Social Security benefits can have some flexibility in how you receive them, but the flexibility goes away after a while.
It’s possible to start benefits at one age and then stop receiving the benefits, starting them up again later. But this is not always the best option, because it might not work the way you want it to. There are strict limitations on how this can be accomplished.
A recent reader email reads as follows:
I took Social Security at 62 after the Great Recession to supplement my loss of income. I have been working since then (over 65 no income limit). I have two projects this year that will put me back in a substantial income level.
Can I suspend my Social Security income benefits and earn more at a later restart…..say 76 or later?
I am married and my wife (70) earns Social Security from my benefit. She worked for 15 years early on before we had children.
Absolutely this can be done as the reader suggests. However, since his wife is receiving benefits based on his record, her benefit will be suspended at the same time while his own benefit is suspended.
This rule came into effect with the Social Security update in 2015. Any time you suspend benefits on a primary record, all auxiliary benefits are suspended as well.
The rule is that you can suspend benefits after full retirement age, and then restart them at any point in the future. During the suspension period, up to age 70, you will earn delay credits for those months when you are not receiving benefits. The downside is that the auxiliary benefits (the benefit for this reader’s wife) do not earn those delay credits; the benefit for his wife will be the same (with COLAs added) as it was before the suspension.
Read: I’m 62, single and never had a retirement account. I have $100,000 to invest, but is it too late?
In addition, the reader suggests delaying out to age 76, but there is no reason to delay benefits past age 70 because there is no increase (no further delay credits) past age 70.
The reader doesn’t indicate his current age, but using the clue of “age 62 after the Great Recession” we can assume that he is currently over age 70. The Great Recession occurred in 2008, so at the very latest we might assume he reached age 62 in 2009 or 2010, which would make him 72 or 73 in 2022. At this point in the game, nothing would be gained by suspending benefits, period.
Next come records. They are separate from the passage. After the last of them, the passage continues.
2-Oxoglutarate <=> L-Glutamate. 2 L-Glutamate + NADP+ <=> L-Glutamine + 2-Oxoglutarate + NADPH + H+ (R00114, EC 1.4.1.13). Catalysed by glutamate synthase (NADPH) large chain: Mrub_1802.
L-Glutamate <=> (S)-1-Pyrroline-5-carboxylate. (S)-1-Pyrroline-5-carboxylate + NAD+ + 2 H2O <=> L-Glutamate + NADH + H+ (R00707, EC 1.2.1.88). Catalysed by 1-pyrroline-5-carboxylate dehydrogenase: Mrub_2639.
2-Oxoglutarate <=> L-Glutamate. L-Glutamate + NAD+ + H2O <=> 2-Oxoglutarate + Ammonia + NADH + H+ (R00243, EC 1.4.1.3). Catalysed by glutamate dehydrogenase (NAD(P)+): Mrub_0389, Mrub_0390.
Glyoxylate <=> (4R)-4-Hydroxy-2-oxoglutarate. (4R)-4-Hydroxy-2-oxoglutarate <=> Pyruvate + Glyoxylate (R00471, EC 4.1.3.16). Catalysed by 4-hydroxy-2-oxoglutarate aldolase: Mrub_2327.
(4R)-4-Hydroxy-2-oxoglutarate <=> L-erythro-4-Hydroxyglutamate. L-erythro-4-Hydroxyglutamate + 2-Oxoglutarate <=> (4R)-4-Hydroxy-2-oxoglutarate + L-Glutamate (R05052, EC 2.6.1.1). Catalysed by aspartate aminotransferase: Mrub_2408.
L-erythro-4-Hydroxyglutamate <=> L-1-Pyrroline-3-hydroxy-5-carboxylate. L-1-Pyrroline-3-hydroxy-5-carboxylate + NAD+ + 2 H2O <=> L-erythro-4-Hydroxyglutamate + NADH + H+ (R04444, EC 1.2.1.88). Catalysed by 1-pyrroline-5-carboxylate dehydrogenase: Mrub_2639.
L-erythro-4-Hydroxyglutamate <=> L-1-Pyrroline-3-hydroxy-5-carboxylate. L-1-Pyrroline-3-hydroxy-5-carboxylate + NADP+ + 2 H2O <=> L-erythro-4-Hydroxyglutamate + NADPH + H+ (R04445, EC 1.2.1.88). Catalysed by 1-pyrroline-5-carboxylate dehydrogenase: Mrub_2639.
L-erythro-4-Hydroxyglutamate <=> L-4-Hydroxyglutamate semialdehyde. L-erythro-4-Hydroxyglutamate + NADH + H+ <=> L-4-Hydroxyglutamate semialdehyde + NAD+ + H2O (R05051, EC 1.2.1.88). Catalysed by 1-pyrroline-5-carboxylate dehydrogenase: Mrub_2639.
Glyoxylate <=> Glycolate. Glycolate + Acceptor <=> Glyoxylate + Reduced acceptor (R00476, EC 1.1.99.14). Catalysed by glycolate dehydrogenase FAD-linked subunit: Mrub_2139, Mrub_2754; glycolate dehydrogenase FAD-binding subunit: Mrub_0724, Mrub_2755; glycolate dehydrogenase iron-sulfur subunit: Mrub_2756.
L-Serine + Glyoxylate <=> Glycine + Hydroxypyruvate. L-Serine + Pyruvate <=> Hydroxypyruvate + L-Alanine (R00585, EC 2.6.1.51). Catalysed by alanine-glyoxylate transaminase / serine-glyoxylate transaminase / serine-pyruvate transaminase: Mrub_0738.
Pyridoxine <=> Pyridoxine phosphate. ATP + Pyridoxine <=> ADP + Pyridoxine phosphate (R01909, EC 2.7.1.35). Catalysed by pyridoxine kinase: Mrub_2507.
Glycine <=> L-2-Amino-3-oxobutanoic acid. Acetyl-CoA + Glycine <=> CoA + L-2-Amino-3-oxobutanoic acid (R00371, EC 2.3.1.29). Catalysed by glycine C-acetyltransferase: Mrub_1767.
Glycine <=> L-Threonine. L-Threonine <=> Glycine + Acetaldehyde (R00751, EC 4.1.2.48). Catalysed by threonine aldolase: Mrub_3043.
Acetate <=> Acetyl adenylate. ATP + Acetate <=> Diphosphate + Acetyl adenylate (R00316, EC 6.2.1.1). Catalysed by acetyl-CoA synthetase: Mrub_1300, Mrub_1301, Mrub_1302, Mrub_2222.
Acetyl adenylate <=> Acetyl-CoA. Acetyl adenylate + CoA <=> AMP + Acetyl-CoA (R00236, EC 6.2.1.1). Catalysed by acetyl-CoA synthetase: Mrub_1300, Mrub_1301, Mrub_1302, Mrub_2222.
Acetaldehyde <=> Acetate. Acetaldehyde + NAD+ + H2O <=> Acetate + NADH + H+ (R00710, EC 1.2.1.3). Catalysed by aldehyde dehydrogenase (NAD+): Mrub_2233.
Pyruvate <=> (R)-Lactate. (R)-Lactate + 2 Ferricytochrome c <=> Pyruvate + 2 Ferrocytochrome c + 2 H+ (R00197, EC 1.1.2.4). Catalysed by D-lactate dehydrogenase (cytochrome): Mrub_2162.
Acetyl phosphate <=> Acetate. Acetyl phosphate + H2O <=> Acetate + Orthophosphate (R00317, EC 3.6.1.7). Catalysed by acylphosphatase: Mrub_1686.
Pyruvate <=> L-Cysteine. L-Cysteine + H2O <=> Hydrogen sulfide + Pyruvate + Ammonia (R00782, EC 4.4.1.13). Catalysed by cysteine-S-conjugate beta-lyase: Mrub_0412.
L-Cystine <=> Thiocysteine. L-Cystine + H2O <=> Pyruvate + Ammonia + Thiocysteine (R02408, EC 4.4.1.13). Catalysed by cysteine-S-conjugate beta-lyase: Mrub_0412.
L-Cysteate <=> 3-Sulfopyruvate. L-Cysteate + 2-Oxoglutarate <=> 3-Sulfopyruvate + L-Glutamate (R02433, EC 2.6.1.1). Catalysed by aspartate aminotransferase: Mrub_2408.
D-Alanine <=> D-Alanyl-D-alanine. ATP + 2 D-Alanine <=> ADP + Orthophosphate + D-Alanyl-D-alanine (R01150, EC 6.3.2.4). Catalysed by D-alanine-D-alanine ligase: Mrub_0337.
Pyruvate <=> Mercaptopyruvate. Mercaptopyruvate + Thioredoxin <=> Hydrogen sulfide + Pyruvate + Thioredoxin disulfide (R03105, EC 2.8.1.2). Catalysed by thiosulfate/3-mercaptopyruvate sulfurtransferase: Mrub_0177, Mrub_0920, Mrub_3005.
3-Sulfinylpyruvate <=> 3-Sulfino-L-alanine. 3-Sulfino-L-alanine + 2-Oxoglutarate <=> 3-Sulfinylpyruvate + L-Glutamate (R02619, EC 2.6.1.1). Catalysed by aspartate aminotransferase: Mrub_2408.
L-Cysteine + [Enzyme]-cysteine <=> [Enzyme]-S-sulfanylcysteine. [Enzyme]-cysteine + L-Cysteine <=> [Enzyme]-S-sulfanylcysteine + L-Alanine (R07460, EC 2.8.1.7). Catalysed by cysteine desulfurase: Mrub_1593.
Taurine <=> Sulfoacetaldehyde. Taurine + 2-Oxoglutarate <=> Sulfoacetaldehyde + L-Glutamate (R01684, EC 2.6.1.55). Catalysed by taurine---2-oxoglutarate transaminase: Mrub_1120.
Mercaptopyruvate <=> L-Cysteine. L-Cysteine + 2-Oxoglutarate <=> Mercaptopyruvate + Glutamate (R00896, EC 2.6.1.1). Catalysed by aspartate aminotransferase: Mrub_2408.
Phosphoenolpyruvate <=> Pyruvate. Nucleoside triphosphate + Pyruvate <=> NDP + Phosphoenolpyruvate (R02320, EC 2.7.1.40). Catalysed by pyruvate kinase: Mrub_0004.
2-Oxoglutarate <=> Succinyl-CoA. 2-Oxoglutarate + CoA + NAD+ <=> Succinyl-CoA + CO2 + NADH + H+ (R08549, EC 1.2.1.105). Catalysed by 2-oxoglutarate dehydrogenase E1 component: Mrub_1534; dihydrolipoyl dehydrogenase: Mrub_1532, Mrub_2323; 2-oxoglutarate dehydrogenase E2 component (dihydrolipoamide succinyltransferase): Mrub_1533.
D-Glutamate <=> D-Glutamine. D-Glutamine + H2O <=> D-Glutamate + Ammonia (R01579, EC 3.5.1.2). Catalysed by phosphoribosylformylglycinamidine synthase subunit PurQ / glutaminase: Mrub_2296.
4-Hydroxybutanoic acid <=> 4-Hydroxybutyryl-CoA. 4-Hydroxybutanoic acid + Acetyl-CoA <=> 4-Hydroxybutyryl-CoA + Acetate (R05336, EC 2.8.3.-). Catalysed by 4-hydroxybutyrate CoA-transferase: Mrub_1613.
2-Hydroxy-6-oxoocta-2,4,7-trienoate <=> 3-Vinylcatechol. 3-Vinylcatechol + Oxygen <=> 2-Hydroxy-6-oxoocta-2,4,7-trienoate (R05404, EC 1.13.11.2). Catalysed by catechol 2,3-dioxygenase: Mrub_2547; catechol 2,3-dioxygenase: Mrub_1083.
2-Methylpropanoyl-CoA <=> 2-Methylprop-2-enoyl-CoA. 2-Methylpropanoyl-CoA + Acceptor <=> 2-Methylprop-2-enoyl-CoA + Reduced acceptor (R02661, EC 1.3.8.7). Catalysed by acyl-CoA dehydrogenase: Mrub_0762, Mrub_1096, Mrub_2115.
2-Methylprop-2-enoyl-CoA <=> (S)-3-Hydroxyisobutyryl-CoA. 2-Methylprop-2-enoyl-CoA + H2O <=> (S)-3-Hydroxyisobutyryl-CoA (R04224, EC 4.2.1.17). Catalysed by enoyl-CoA hydratase: Mrub_1795.
(S)-3-Hydroxyisobutyrate <=> (S)-Methylmalonate semialdehyde. (S)-3-Hydroxyisobutyrate + NAD+ <=> (S)-Methylmalonate semialdehyde + NADH + H+ (R05066, EC 1.1.1.31). Catalysed by 3-hydroxyisobutyrate dehydrogenase: Mrub_1312.
(S)-Methylmalonate semialdehyde <=> Propanoyl-CoA. (S)-Methylmalonate semialdehyde + CoA + NAD+ <=> Propanoyl-CoA + CO2 + NADH + H+ (R00935, EC 1.2.1.27). Catalysed by malonate-semialdehyde dehydrogenase (acetylating) / methylmalonate-semialdehyde dehydrogenase: Mrub_0741.
(S)-Methylmalonate semialdehyde <=> Methylmalonate. (S)-Methylmalonate semialdehyde + NAD+ + H2O <=> Methylmalonate + NADH + H+ (R03869, EC 1.2.1.3). Catalysed by aldehyde dehydrogenase (NAD+): Mrub_2233.
(S)-Methylmalonate semialdehyde <=> L-3-Aminoisobutanoate. L-3-Aminoisobutanoate + 2-Oxoglutarate <=> (S)-Methylmalonate semialdehyde + L-Glutamate (R04188, EC 2.6.1.22). Catalysed by 4-aminobutyrate aminotransferase / (S)-3-amino-2-methylpropionate transaminase / 5-aminovalerate transaminase: Mrub_2913, Mrub_2924.
2-Methylpropanoyl-CoA <=> [Dihydrolipoyllysine-residue (2-methylpropanoyl)transferase] S-(2-methylpropanoyl)dihydrolipoyllysine. 2-Methylpropanoyl-CoA + Enzyme N6-(dihydrolipoyl)lysine <=> CoA + [Dihydrolipoyllysine-residue (2-methylpropanoyl)transferase] S-(2-methylpropanoyl)dihydrolipoyllysine (R02662, EC 2.3.1.168). Catalysed by 2-oxoisovalerate dehydrogenase E2 component (dihydrolipoyl transacylase): Mrub_2322.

After age 70 there are no additional delay credits, so suspending would just be, in effect, giving that money away.
Read MarketWatch’s Where Should I Retire? column
If he was younger than age 70 there could be a case made to suspend to pick up the delay credits, but this would have to be weighed against the also-suspended spousal benefit that his wife would have to forgo in the meantime. I suspect that suspending would not be as attractive in that case.
If he was younger than age 70 and either unmarried or his wife was receiving Social Security benefits based on her own earnings, again, suspending might make sense in order to accrue delay credits. But this would have to be weighed against the foregone benefits while suspended.
Given the circumstances, this reader really doesn’t have any flexibility with his Social Security benefits at this stage.